I am available to answer questions of a general nature about bipolar disorder, provide online resources that address bipolar disorder in a more in-depth manner and sources to serve as a starting point for those looking for substantial information on the illness from a healthcare professional approach. I am not a doctor or a psychiatrist, my background is based in personal experience and extensive reading in my own process of understanding my diagnosis. I can also take questions that deal with the social issues surrounding bipolar disorder such as relationships; coping for family, friends, and the patient; marriage, choosing to start a family and related. Answers to questions of a legal nature will provide general information but anyone with a serious legal problem should consult an attorney licensed to practice in their jurisdiction.

Experience

I was diagnosed with Bipolar Disorder type II in 2000; as a SSI beneficiary, have experience and knowledge of the limitations and processes involved with the program; I understand the moods, the feelings, the worries, the doubts, and a lot more that there's not enough room to express - from the personal experiences of being bipolar. I have first-hand experience with the challenges of returning to college following hospitalizations and various combinations of medications that were tried before my doctor and I finally arrived at the most effective medication program for my treatment. My family and I have learned so much about each other in the process of dealing with the highs and lows that followed my diagnosis.

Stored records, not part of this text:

# TRIM22

Organism: Homo sapiens
Source: Harmonizome dataset LINCS L1000 CMAP CRISPR Knockout Consensus Signatures
Set type: gene perturbation
Association: gene-gene associations by differential expression of gene A following perturbation of gene B
Measurement: gene expression by L1000 assay

tripartite motif containing 22. The protein encoded by this gene is a member of the tripartite motif (TRIM) family. The TRIM motif includes three zinc-binding domains, a RING, a B-box type 1 and a B-box type 2, and a coiled-coil region. This protein localizes to the cytoplasm and its expression is induced by interferon. The protein down-regulates transcription from the HIV-1 LTR promoter region, suggesting that function of this protein may be to mediate interferon's antiviral effects. Alternative splicing results in multiple transcript variants. [provided by RefSeq, Dec 2010] (NCBI Entrez Gene Database, 10346)

Increased expression (250):
PTK2, POLG2, TIMM22, CXCL14, AMDHD2, SERPINB2, PROM1, PGAM1, IFI6, IFI44L, PDGFD, TUBB2A, TNFSF10, CXCL5, IFIT1, CCN3, RCAN1, SCGB1D2, RSAD2, HOXB7, CXCL10, IL17RB, MX1, MBD1, PUF60,
S100A7, TCL1A, CXCL1, RALB, IFITM1, HOXB6, ADD3, IRF8, OAS1, OAT, CEACAM1, QDPR, ENPP2, CA2, ANK2, IFI35, HSP90AA1, MXRA7, HERC5, CXCL3, MSX1, HLA-B, HCP5, IRF7, PLAGL1,
FXYD2, BIRC3, HSPA2, PLEKHB1, OAS2, HNRNPL, PMEL, CYFIP2, DCT, EIF2S3, USP18, CTBP2, IGLL1, AIM2, HSPA6, LGALS2, RTP4, IRF4, CST7, IDO1, OAS3, SLC16A1, IFIT3, CASP2, UCHL1,
ADAMTS5, FABP5, TYMS, LOX, TYR, IGFBP2, SMC1A, S100A9, AGTR1, SIRT3, PPA1, CAPN3, IKZF1, NEO1, SOX9, LTF, DNMT3A, SELL, TPBG, LCP2, MARCKS, OASL, HOXB2, PCLAF, DENND5A,
ALDH6A1, AGT, FLT3, YWHAQ, GEM, SLC39A14, YWHAH, CCNB1IP1, CYP1B1, IFI44, REG1A, ADA, NIBAN1, IL6, LGR5, PLP1, CNN3, SLC27A2, EMC2, CDH17, TREM1, APOBEC3A, XAF1, SPOP, LGALS3BP,
CDK2, RUBCNL, SERPINB9, SPON1, CDK2AP1, COMP, BANK1, CFB, DCLK1, DIPK1A, APOBEC3G, RELB, APOD, GLO1, CHKB, CRYAB, JCHAIN, SNHG14, DDIT3, SLC5A6, SERPINI1, CXCL12, FGF1, IL2RA, CXCL11,
CA11, ITK, NUTF2, ERAP2, ISG20, STK26, PGGHG, MCM6, MX2, SCN3A, GMFB, IL2RG, TOM1L1, CLDN3, C1QTNF3, ITGAM, TNFSF4, ALOX5AP, FAM30A, IL32, TUBB4A, IGFBP5, PKM, CDKN2C, EGR3,
PNMA2, APOL6, TIMM9, SFRP4, GALC, ASPA, CBX1, PDGFRL, PDZK1IP1, RAI14, GJA1, ATF3, VAMP1, LAPTM4B, GLI3, XCL1, WARS1, NEFM, PRUNE2, CYP1A1, TRIM21, CEACAM6, CCNG1, SERPINH1, AP3S1,
CCR7, BDH2, KLRK1, BBOX1, IL1RN, SPATS2L, ISG15, GAS7, SLC17A3, HAVCR1, TRIM37, LCP1, RNF144A, RIGI, CNP, VIL1, A1CF, CTSK, NID2, IFIT2, NREP, PCOLCE2, VCAM1, GLS, CD200,
EIF3E, PDCD10, ARMCX3, RSAD1, DLD, REG3A, ADM, AHSA1, CAPRIN1, ECI2, C11orf58, PCK1, DENND1C, AP1S2, PPP1R16B, CTNNB1, CIDEC, MAP2K6, S100B, KIFAP3, SOD2, PTPN7, RPS5, STAT1, CXCL8

Decreased expression (249):
USP7, ID1, CYP4B1, CHI3L1, RPS4Y1, DHRS2, EIF1AY, TM9SF3, KDM5D, EMP2, SLC38A1, S100P, GLOD4, MSLN, ANO10, HOPX, APOC1, SFTPD, LYZ, TBC1D9, NEBL, GAPDH, SLC39A8, SCGB1A1, NDNF,
CDH3, CES1, VWF, ADIRF, KRT18, KRT7, TACSTD2, ANOS1, RGCC, CNOT4, AQP3, CD52, CFH, UBE2S, WNT5A, ADGRF5, IRS1, FLRT3, EEF1A2, TSPAN5, ANXA1, GPX3, PDGFC, ARHGEF12, DOCK4,
RPS6KA2, FXYD5, CDS1, AKR1C2, KRT8, BRINP3, AKR1C1, MMP2, TGM2, TMEM100, BCAS1, CHIT1, VIPR1, LTBP1, RAB13, GPSM2, CTNND1, DPM3, CYBA, MOXD1, TNS3, PDZD2, MT1E, PCDH17, LRP8,
IL1R1, ANXA10, GPR161, MPZL2, SFTPC, CD302, VAMP8, CRYBG1, CLDN5, SHB, FXYD3, CLEC11A, NPTX2, TRPS1, DDX3Y, ALDH1A1, FCN3, ACAT2, FN1, HSD11B1, PTPN13, FTH1, PPL, MAOA, IL7R,
SDC1, TRMT112, SFTPB, SFTPA2, TACC2, FAM107A, PSCA, STEAP3, TMT1A, TM6SF1, FBP1, FZD10, A2M, MAGEA3, C1QB, ARID4A, NXN, C7, SEMA3F, NELL1, MKNK2, KLF10, FABP4, MRPL20, BRD2,
TMSB15A, LIMCH1, CFD, AGR2, MT1M, TFPI, TOB1, TIMP1, DUOX1, YTHDF1, MGLL, NFIB, FRMD4A, CPB2, MANSC1, SLC30A1, DLG5, MUC5B, ESR1, SLC14A1, ARHGDIB, CHST1, ALCAM, CTSE, AOPEP,
EFNA1, ABLIM1, TBC1D2B, ADGRG2, PTPRN2, RABAC1, SLC43A3, DOCK9, PDLIM5, SRGN, USP13, NMU, LOC105375355, NDUFA3, CAV2, MT1HL1, KLF5, MYH11, PGD, TNNC1, MGP, TYROBP, ITPR3, FGFR3, LSM5,
HCLS1, SERPING1, MYO5C, TMEM160, MBOAT7, IGFBP4, SCNN1A, TFAP2C, MIR22HG, CD40, CNTN1, MFSD1, SMAD2, NANS, SYNM, ME1, ELK3, KRT23, ECM1, WWC2, FHOD3, BCAP31, ROBO1, CRTAC1, SLC24A3,
GPR17, CTSZ, CD163, APMAP, KRT15, HS3ST3A1, PPP1R3C, SLC35E2B, FAM114A1, GMFG, CACNA2D2, INTS6, CALCRL, OBSL1, MAP3K5, BGN, EFHD2, MRPS16, NEDD4L, KMT5B, DHCR24, CREB3L2, SUSD5, INSR, NR2F2,
PRKCSH, HGSNAT, AMIGO2, HP, SLIT2, RFTN1, ABCC1, EPRS1, PMEPA1, SIK1, TTC19, SQLE, FOXF2, CDH13, MT1H, KLHL23, DPYSL3, RAP2A, CHMP2A, KRT19, PLPPR4, UCP2, VAMP5, CSF1R

Link: https://ncbi.nlm.nih.gov/gene/10346
Gene list: CPC006 VCAP 24H-tl hras26 brd-k01877528-10.0
Species: Homo sapiens
Database: Enrichr library LINCS L1000 Chem Pert
Set type: genes differentially expressed after treatment with a drug or compound
Resource: https://clue.io/

Up-regulated or higher (84):
AASS, ABR, ADRA1A, AGO2, AKAP8L, AKAP9, ALDOB, ANK1, ANO2, APOBEC3G, APOE, ARHGAP22, BAZ2A, BRWD1, BSPRY, CAPN10, CCKAR, CCR9, CD164, CD81, CD93, CDHR1, CEP290, CEP97, CIRBP,
CLCNKB, CLEC16A, CLN3, CRBN, CTF1, CYP2R1, DDX31, DICER1, DTL, EP300, EPB41L1, ERG, ERGIC3, ERLIN1, FAM234B, FOXC2, FUBP1, HDGFL3, HHLA1, HNRNPH2, HOMER2, HSP90B1, HSPH1, IL16, KRT4,
LAMB4, LAP3, LIMCH1, LMX1B, MARCKS, MBNL1, MELK, MIS18A, MLNR, NPM1, NPM3, NR0B1, NR0B2, NREP, NRXN2, PKP3, PLPBP, POLD4, PRR5, PTK2B, PWP1, SMC1A, SNHG20, SYNGR3, TIMM44,
TMEM258, TMPRSS3, TNFAIP8, XRCC4, ZNF10, ZWILCH, ZWINT, ZXDB, ZXDC

Down-regulated or lower (51):
ABCA6, ACOT7, ALDH7A1, ALPP, ANGPT2, ANXA2, ANXA7, APOE, AQP4, ARNT2, ATP12A, ATP2B1, BEX4, CALM1, CASP10, CASP2, CCDC33, CD80, CES2, CHRNA3, CIB2, CNOT4, CSTF1, CTSD, DDR2,
DNAJC9, DNASE2, DOCK2, EIF1, EIF1AX, EPRS1, EXTL1, FBXW4P1, GMDS, GRB14, HOMER3, HOXD10, HSD17B12, KYAT3, LINC00574, MIF, NOP14-AS1, RETREG2, SLC35F2, ST3GAL5, TPD52L2, UFM1, WDR83OS, YJU2, ZNF821,
ZNF862
Set: GSE151090 0 V 1 VERTEPORFIN HUMAN
Species: Homo sapiens
Database: Enrichr library RummaGEO DrugPerturbations 2025
Study: GSE151090
Set type: genes differentially expressed after treatment with a drug or compound
Resource: https://rummageo.com/

Up-regulated or higher (35):
- HSPA9 (heat shock protein family A (Hsp70) member 9)
- NGLY1 (N-glycanase 1)
- PNO1 (partner of NOB1 homolog)
- FLCN (folliculin)
- SLC3A2 (solute carrier family 3 member 2)
- BRD2 (bromodomain containing 2)
- PPM1K (protein phosphatase, Mg2+/Mn2+ dependent 1K)
- LGALS8 (galectin 8)
- SCYL1 (SCY1 like pseudokinase 1)
- RAB8B (RAB8B, member RAS oncogene family)
- FBXO32 (F-box protein 32)
- CCNDBP1 (cyclin D1 binding protein 1)
- RND3 (Rho family GTPase 3)
- RAB1A (RAB1A, member RAS oncogene family)
- IFT20 (intraflagellar transport 20)
- SUPV3L1 (Suv3 like RNA helicase)
- USO1 (USO1 vesicle transport factor)
- HINFP (histone H4 transcription factor)
- SEC61B (SEC61 translocon subunit beta)
- CLIP4 (CAP-Gly domain containing linker protein family member 4)
- SRP19 (signal recognition particle 19)
- CLK3 (CDC like kinase 3)
- PTRH2 (peptidyl-tRNA hydrolase 2)
- ATG13 (autophagy related 13)
- AP1AR (adaptor related protein complex 1 associated regulatory protein)
- SELENOS (selenoprotein S)
- SPART (spartin)
- TVP23C-CDRT4 (TVP23C-CDRT4 readthrough)
- COG1 (component of oligomeric golgi complex 1)
- SMCR8 (SMCR8-C9orf72 complex subunit)
- DCUN1D2 (defective in cullin neddylation 1 domain containing 2)
- GORASP2 (golgi reassembly stacking protein 2)
- WTAP (WT1 associated protein)
- UFM1 (ubiquitin fold modifier 1)
- UBXN1 (UBX domain protein 1)

Down-regulated or lower (1238):
PBXIP1, OR2M3, SMC1A, ACD, SGSH, GSN, SIAE, DHDDS, AGPAT1, CFH, PLCD3, VCF2, HSPB6, CPQ, MCM3, NRGN, PCDHGA3, AHNAK, MFGE8, HSPG2, ADAM9, PEG10, PCDHGA6, RGSL1, H1-5,
MFSD11, TNS1, P3H2, TSPAN2, CEP55, HLTF, MAD2L1, CD59, TM9SF2, SEPTIN1, FAABTP, LRCH3, LCN12, CCL7, FANCD2, PGAP2, TMEM26, ETFB, TICRR, PIGG, ESCO2, MBTPS2, TRAM2, LMF2, TCTN1,
XRCC2, DECR1, ZNF367, PNKD, INCENP, MBNL1, ADGRG2, STEAP3, PTGFRN, RPS10-NUDT3, CYP27C1, NEO1, BRD8, SPATA33, GAS6, DEPTOR, POTEF, KIF22, NAGA, DCXR, NFIX, PTPN18, NAXE, C1QTNF8, CILK1,
ATAD2, PRKDC, TMED10, SACK1D, CCL2, THY1, TM9SF4, MAN1B1, DMKN, HGSNAT, ERLIN1, OPHN1, PYDC1, RAD18, HJURP, MCM5, SFTPA2, TMEM39B, PCDH18, TOP2A, JAM3, NEMP1, ARHGAP31, GLB1, CCNB1,
C6orf89, SMAD6, IQGAP3, ROGDI, SCGB1D1, LAMP2, C1GALT1C1, HOXC8, ZNF280C, MKI67, VAMP5, XYLT1, SLC9A7, BRI3BP, SYNPO2L, IL11RA, LMO4, SH3D19, EEF2K, GSTCD, ZDHHC12, ADCY7, CALHM3, CSRNP3, TMEM123,
SGCB, ECT2, TK1, SCLT1, LRRN3, BIRC5, NCAPD2, KIF6, VLDLR, LDLRAD4, FHDC1, ATP5IF1, ACOT7, FZD4, MCM8, RAB34, R3HDM1, GLCE, CYP24A1, FAM13C, TCTA, TMEM179B, TNFRSF11B, NEMP2, MPP4,
SP8, DDR2, CEP72, RTL3, ATP6AP1, ATOH8, S1PR5, CBX1, NAA38, EFEMP2, TRAIP, LIMCH1, PALMD, PSMC3IP, IFITM3, HMGN3, TCF19, RANBP1, TAF15, DNA2, LMNB1, CASP2, PIK3IP1, REG4, KIAA0586,
HOXA5, CCDC74A, FAM162A, ABCA12, ANGPTL5, PIF1, BCOR, ACTG1, COX8A, APP, GADD45GIP1, ALDOC, TGOLN2, DUSP14, TMEM237, FIRRM, CTSB, LRRC15, ADAM10, EFR3B, DTYMK, PLOD1, GLT8D1, STT3A, CDH11,
SC5D, SSBP3, COL6A1, TFF3, CCDC28B, PIGN, WDR62, PLD2, MAPK10, GINS2, HR, TSPAN10, DHCR7, PSRC1, MYLK2, HMGN2, LPAR6, CYB561A3, CDKN3, FBN1, CDCA8, S100A13, PPP1CA, SEC22C, PIGM,
NEK2, EME1, GALNT2, CHP2, CHEK1, C1QTNF6, ALAD, ALG1, SLC24A1, NDE1, PTPRM, ZFHX4, GPD2, ERGIC3, TGFBI, CHI3L1, BLOC1S1, LGMN, PYCARD, TUBB2A, BOC, WLS, HMCN1, CCDC80, LPL,
PCDHGA2, USP11, MAN2B2, CAPZB, NFIA, PRCP, ADRB2, FITM2, UTRN, SMARCD2, FANCM, ARHGAP11A, EMP1, OSGEPL1, BAHCC1, NONO, TIMELESS, IGFBP3, COL7A1, CKLF, TUBB, SULF2, ALG8, CSE1L, ERMP1,
TMEM165, IMPDH2, SETBP1, P4HA1, PXDN, ZDHHC15, STAT1, COTL1, ADAM12, MXRA5, HOXC9, CNPY4, DPYSL2, S100A11, SLC16A2, EPB41L4B, MECR, NCAPG2, STOML1, HOXC11, SNRNP25, SLC16A9, DEPDC1B, CALM1, P2RY6,
CD24, DZIP3, ZBED2, PON2, B3GAT3, SLC37A4, KNL1, S100A4, MBTPS1, PCSK7, NIPSNAP1, NUF2, BSG, MATN2, CEP78, CTNND1, CBR3, HCFC1R1, KLHL13, SLC38A2, SLC44A2, TMEM109, TXNDC17, PHLDB1, PPIC,
EVL, PSAT1, NPTN, CACNG2, MYBL2, DSG2, HADH, TMEM107, ANAPC11, GRN, PCDHGC5, H3-3B, DBI, ZMPSTE24, E2F2, PCOLCE2, STOM, GPC6, HFE, MMS22L, AGPAT5, SMAD9, WWP2, FSTL1, PROX2,
FOXF2, FREM3, SNX14, PRDM1, NAPEPLD, TRIM59, SMAD3, PLIN3, MAP7D3, HLA-DPA1, VAX1, COL5A1, AFF3, SIL1, CNPY2, SNX7, POLE, SPTAN1, CD46, ATRN, JMJD8, SMIM10, C1R, LCLAT1, CD44,
FRK, SAMD1, LXN, SELENON, GAL3ST4, SUMF2, CP, CCDC34, GALNT11, BMPR2, C12orf75, CENPP, MSRB3, NUDT17, LRPAP1, GSTK1, MEGF8, KIF18A, B3GLCT, ARHGDIB, AMOTL2, RBMX, GSTM2, HAPLN1, CHI3L2,
CYP2S1, CCN4, RAB33B, CCDC102B, STIM1, TAPBPL, ZNF43, FUCA2, SPARC, REXO5, PHF19, GCNT1, POLK, TTLL3, ANXA2, HHIPL2, TNFSF15, FUT8, CD109, GLG1, HID1, UBTF, OSTF1, SBSN, DSCC1,
CYP4F2, MYBL1, EMC1, UHRF1, PRR11, ANPEP, SLC12A6, KIF11, TGFB3, CD99L2, TPI1, COPZ2, CENPU, CNTRL, SLC25A3, NEURL1B, SSRP1, TSPAN4, SERPING1, SNRPN, TROAP, FN1, CYB5R3, HMGB2, MTLN,
NEFH, SPTLC1, VKORC1, DIXDC1, LDLR, APOL6, PAX1, KIRREL1, RACGAP1, MAZ, DBF4B, SLC25A11, HMGCR, SLC66A3, MYRIP, DAG1, SMIM44, TPM2, ABHD14A, NDUFB10, MBNL3, HACD2, DYNLT5, STAC3, ZC2HC1A,
TM4SF1, LTBP3, PRADC1, PIM2, CENPK, TNS2, HRCT1, THBS3, PCSK1, PROS1, ZNF518A, ITGB1, STIL, KIF20B, UBE2T, UBE2S, SCARF1, UXT, ABCA2, VPS52, TMEM25, MELTF, CLEC3B, HAS3, STAG3,
AP1S3, CDCA5, DGCR6L, ASPM, ERCC6L, CCN3, KIF23, MRC2, CCN2, CD68, DTL, SKA1, HS3ST1, CAV2, KIDINS220, HDAC1, HEMK2, LNPK, PDE4B, SNAI1, DDIAS, ACTR3, SPC25, ZNF521, ECM2,
LILRB4, SNRPE, LCTL, SUV39H1, PBK, HMMR, LAMA4, LANCL1, ZNF541, ZWILCH, PCLAF, SPAM1, PCDHGB7, MTMR11, ACP2, SYT12, SELENBP1, CD302, RNASEH2C, MATR3, SH2D4A, NTHL1, ANK2, VPS16, AOPEP,
LNPEP, ACAN, RUMY4, CENPW, BRIP1, VPS72, NME4, RBMS3, RBFOX2, SELENOW, CCDC138, PCDHGA11, CHST3, UBE2C, SLC35D1, AURKA, MNS1, S100A2, LGALS1, SPAG5, TAX1BP3, C4orf33, YWHAB, RRM1, RFC2,
ELOB, FASN, TMEM154, PIGO, KNTC1, DHFR, SSBP2, MYO10, ARL6IP1, HEG1, SLC25A12, NDUFB2, SKA3, VWA5A, ANAPC15, C2CD5, C18orf54, SUSD5, ASAH1, COL1A1, ITIH5, LSM2, SMAP2, VRK1, AURKB,
ATRAID, POFUT1, SLC25A15, SLC12A2, TYMS, CACNA1A, NCALD, UXS1, GGT7, RTL8C, PAQR4, ZNF114, S100A10, TMEM106C, CD151, SDC1, PGF, KANK1, TGM2, SLC38A3, IL21R, MAGED1, FAXDC2, CEMIP2, TMEM43,
PHGDH, FGFBP1, SMPD1, ATP6AP2, KIF18B, DENND2B, DHRS3, TACC3, GPHN, ARHGEF39, ST3GAL6, FKTN, TSC22D3, SMC4, PCOLCE, DPT, SLC7A8, ATP4B, LDHA, CHAF1A, PPT1, VCL, EMC10, NCSTN, PIGT,
NRM, RFC4, RHBDD1, KIF15, TRIP6, ATP5MF, SHCBP1, TAGLN2, EEF1AKMT1, WFDC8, PIGU, NDUFA13, IFNAR2, MPP7, CREB3L1, PRICKLE2, CALM2, LAMB3, SOAT2, DNMT1, SH3BGRL, TRIM6-TRIM34, SEPTIN7, TMEM97, ERG28,
COL5A2, ARSJ, DSTN, MYO1B, PDZD11, C1S, CCDC121, FLT4, NDUFC2-KCTD14, GGH, CDK1, PXMP4, KRT81, DHX34, NDUFB8, SPECC1L, NAP1L3, SEMA3C, LUM, NKTR, TPM4, KIF20A, CLSPN, PCDHB2, TLR3,
MOXD1, TRIP13, BARD1, FXYD5, NCAPD3, GAS2L1, PDLIM2, SUCLG1, METTL24, KIF2C, PRPF8, RPL39L, PCDHGA5, RMI1, MCM7, TMEM9B, PRDX2, LMNB2, PACS1, RNF128, GINS4, DCN, FAM20C, MAGED2, JAG1,
COL14A1, RFXANK, DYNLL1, CD4, FLOT2, RCAN3, CCNB2, HOXC10, PEX11B, ZNF30, RIBC2, TCAF1, COL11A1, RAB7B, KAZALD1, SLC2A12, CFB, MAMLD1, SOX6, BLM, MED14, PXMP2, IQCC, PXK, SLC2A9,
GALNT10, POGLUT2, MCM4, SLC25A35, RRM2, CC2D2A, OSR2, GTSE1, AQP3, USP13, CHAF1B, ISLR, RNF144B, ADAMTS12, EOGT, ID1, LAMB1, PPT2, ARHGEF4, MELK, FKBP5, CAVIN1, ATP5MC3, SHMT1, POLH,
ATF7IP, TMPO, ANP32E, TECR, SUB1, CENPN, TTLL10, TRAM1L1, NCOR2, CDKN2C, GBA1, DBNL, E2F1, ACTR2, HOGA1, POC1A, MAOB, NUP160, HYAL2, CRIP2, CAPNS1, IGSF3, BUB1B, UGGT2, NUCKS1,
PCNT, RFC3, CEP128, MRE11, RIN2, DCTN3, CLN5, GLB1L2, ADISSP, FANCI, GPSM2, XPR1, LAPTM4B, COL1A2, PCDHGB5, HYLS1, GDF6, GLIPR1, RAET1G, BOLA3, MTFR2, B4GALT4, ARHGAP1, IL16, CDCA7,
RHOC, CNTNAP1, ODAD2, ACTBL2, SLC39A10, FXYD6-FXYD2, DEGS1, FANCL, TNNC1, ALDH9A1, TPGS2, GPX1, H2AZ2, ID2, CARHSP1, EMP2, CUL4B, H2AC12, GALNT15, NDC1, HACD4, RBMS2, NT5E, CAV1, CHD1L,
SEMA4F, LRP11, FAM234A, MYCBP, CTSA, FGFR2, RAD54B, OS9, GPR155, ENG, SLF1, MYL6, DBF4, FAM229B, LPCAT4, NXNL2, CERS2, PBX1, SNAI2, CDK6, ICMT, NEDD1, ANKRD44, RPN2, CLSTN1,
SNORC, VPS35L, PTGER2, CD82, CDK2, H1-1, GPAA1, ATP8B3, POLR2L, KPNA2, ERP29, ANLN, SPC24, PRIM1, TUBB4B, PIGS, TCF7L2, PRC1, NASP, PRIM2, CALU, ZDHHC3, PKNOX1, EVA1A, BCAP31,
FOXM1, ALG6, SLITRK4, RECK, NAAA, ITGA5, MPHOSPH9, HTATSF1, NPPB, TCN2, PLK1, SLC44A1, ATPSCKMT, RNASEH2A, EXTL2, ARLN, TMOD2, PLK4, SPTLC3, SGO2, H4C15, EMP3, S100A9, HNRNPA2B1, PRPS1L1,
PIGK, LOXL2, AHNAK2, DYNLRB1, PITPNM3, CRISPLD2, CCNA2, CDC20, APLP2, SLC25A1, GALNT5, KIFAP3, PHF6, PLS3, S100A3, MRAP2, EXO1, CENPI, ABI3BP, ATP7A, CA9, CYB5A, MRPL40, PLPP1, YWHAH,
CEP15, ZGRF1, CKAP2, ZNF730, ERGIC1, CKAP2L, SLC25A30, GMNN, S100A6, PCNA, FAM25G, BNC2, MSN, CCNF, ZNF488, PLEC, ARSL, PLCE1, CROT, CENPE, DNAJC9, SERPINE1, CDCA3, GTF2I, P4HA2,
C1GALT1C1L, NDC80, FUCA1, SUN2, HEXA, CCDC77, CABIN1, BRCA1, GLT8D2, ESYT1, SELENOP, VCAN, CALM3, POMT1, FKBP7, TPPP3, CLIC3, CENPH, ACTN4, FSCN1, UACA, CDC45, RNF7, SPDL1, FOXRED2,
AGPAT4, ENDOD1, CAPN6, KIFC1, UQCRQ, TTK, CCDC88A, GLMN, PAPSS1, THBS1, STAT4, TMX3, TRERF1, PTTG1, CENPF, SCARB2, SKA2, CBX5, SCRG1, MFAP4, AP2M1, STS, MALL, EXT2, SERHL2,
CHID1, GGCX, NPPC, LMBRD1, COX20, GEN1, SLPI, MLLT3, GYS1, RETSAT, ID4, LRIG1, CRIM1, CYB5D2, ENHO, PRR16, ARHGEF26, FAT1, CDC7, ABCC1, RAD54L, FNDC10, NUCB1, CORIN, NNT,
B4GAT1, TMSB15B, RBL1, NCAPH, CENPO, BRCA2, KIAA1328, RHOJ, SCPEP1, PCDHGB4, LRP6, MCM10, SYCE2, ZMYND10, MYH9, SYNPO, POC1B-GALNT4, G2E3, EPB41L2, TLE6, H2AZ1, TUBG2, RAET1E, COMT, PPP2R5C,
SLC29A1, LY6E, RTN2, NEIL3, CHST4, CD320, FAM111B, CCN6, GINS1, RFC5, SLC41A3, NEU3, GANAB, SLC7A5, TMEM14A, DEPDC7, HELLS, ANTXR1, AK1, APMAP, ST6GALNAC3, SUOX, KAZN, PLOD3, STMN1,
MCM6, JDP2, RAD51, MMAB, PTK7, PKM, NREP, NPRL3, PIMREG, CDC50A, PCDHGC4, TRIB2, CKAP5, DNM3, PTPN14, IGF1, KIF14, PRKCSH, CCDC89, IGFBP6, DNASE2, TMEM175, MPRIP, TEK, RCBTB2,
PLBD2, HOXB3, TET1, NUDT1, ASF1B, OIP5, PRSS35, NAALADL2, SIX2, IGFBP4, TFDP1, ECM1, PDE3A, PLEKHA6, PRSS23, H3C7, EEIG2, ERCC2, IFITM2, SDC2, TAS2R14, DRD1, MN1, C21orf58, COMMD4,
LRIG3, SERINC3, PAFAH1B3, POLE2, CIP2A, TMEM131L, ADGRE5, DPP3, TPX2, PLEKHG4, POLA1, SGO1, LPCAT3, PCDHGC3, SV2A, COL6A3, FMOD, RAD51AP1, GABRB1, NAV1, NUDT15, ACLY, CENPM, RUMY2, EZH2,
LOXL3, MANEA, RDH11, PARPBP, BSCL2, MYORG, POLR1A, EDIL3, TNFSF8, SHROOM3, BUB1, ITM2C, NDUFB1, DHX9, HAAO, GM2A, HCFC2, KLHDC8B, PCYOX1, RTN4IP1, LMO7, LMNA, HSPA2, JPT1, TXNDC16,
PLBD1, ZNF608, STK38, PCDHGB6, SERPINI1, RHOA, GALT, C4orf46, E2F8, ZNF883, SFT2D2, ANGPTL3, OLFML2B, RIPK4, ZWINT, ATAD5, RDX, DEPDC1, WDR76, SLC35A1, NUSAP1, SEPTIN11, ID3, HOXB7, COL8A1,
SNTB2, TMEM144, NFIB, KIF4A, MTHFD1, DLGAP5, GUSB, SPIN4, KCTD16, CDC25C, SLC4A8, SH3BGRL3, NCAPG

I've had relationships with someone who also is bipolar and someone that is not - romantic relationships are no easier on either side! I feel that many of the ideas and beliefs that people have regarding bipolar disorder and those who have the condition promote the continuation of social stigmas associated with mental illness in general, and after learning from others with bipolar disorder, hope to guide others who may be trying to navigate the government health care system,& share information on other possible means of obtaining assistance with the cost of medications and/or mental health services and limited financial assistance programs for meeting basic living expenses for qualified individuals, dealing with problems from or with family & loved ones, co-occurring substance abuse problems, medications and side-effects (and when it feels like nothing will work, or why it's not helping the situation to ask whether or not a patient has taken their 'meds' when they seem hostile or moody to those around them).

Education/Credentials
I have a B.A. in Liberal Arts and will earn my J.D. upon completion of the Spring 2011 term after which I will be preparing to take the multi-state bar exam.